» Task brief:
Using the listing below, report all lines holding the word "reactions".

» Data for this task:
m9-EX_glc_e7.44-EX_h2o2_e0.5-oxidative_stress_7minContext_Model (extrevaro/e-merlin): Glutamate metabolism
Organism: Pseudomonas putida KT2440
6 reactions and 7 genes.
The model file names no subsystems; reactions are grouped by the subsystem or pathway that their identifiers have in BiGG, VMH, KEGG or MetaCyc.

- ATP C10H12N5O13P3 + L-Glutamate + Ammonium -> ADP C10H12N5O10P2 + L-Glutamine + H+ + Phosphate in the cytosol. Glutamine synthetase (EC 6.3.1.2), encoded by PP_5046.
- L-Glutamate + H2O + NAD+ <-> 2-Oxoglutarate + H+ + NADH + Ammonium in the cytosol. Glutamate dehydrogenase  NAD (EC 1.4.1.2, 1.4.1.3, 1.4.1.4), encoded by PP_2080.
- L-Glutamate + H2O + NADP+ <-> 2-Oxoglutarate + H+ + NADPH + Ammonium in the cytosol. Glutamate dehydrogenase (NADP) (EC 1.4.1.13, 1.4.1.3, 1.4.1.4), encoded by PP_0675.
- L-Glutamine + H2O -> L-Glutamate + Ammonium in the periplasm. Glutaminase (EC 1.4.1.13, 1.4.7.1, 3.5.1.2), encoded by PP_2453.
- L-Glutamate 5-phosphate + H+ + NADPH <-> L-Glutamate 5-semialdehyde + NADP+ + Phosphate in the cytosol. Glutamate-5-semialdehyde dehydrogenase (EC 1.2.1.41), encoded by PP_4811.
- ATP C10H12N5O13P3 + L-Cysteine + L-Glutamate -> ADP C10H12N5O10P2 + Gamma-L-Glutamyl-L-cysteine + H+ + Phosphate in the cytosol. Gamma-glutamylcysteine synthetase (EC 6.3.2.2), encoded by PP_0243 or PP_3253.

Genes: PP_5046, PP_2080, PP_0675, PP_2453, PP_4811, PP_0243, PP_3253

» Output of the exercise:
6 reactions and 7 genes.
The model file names no subsystems; reactions are grouped by the subsystem or pathway that their identifiers have in BiGG, VMH, KEGG or MetaCyc.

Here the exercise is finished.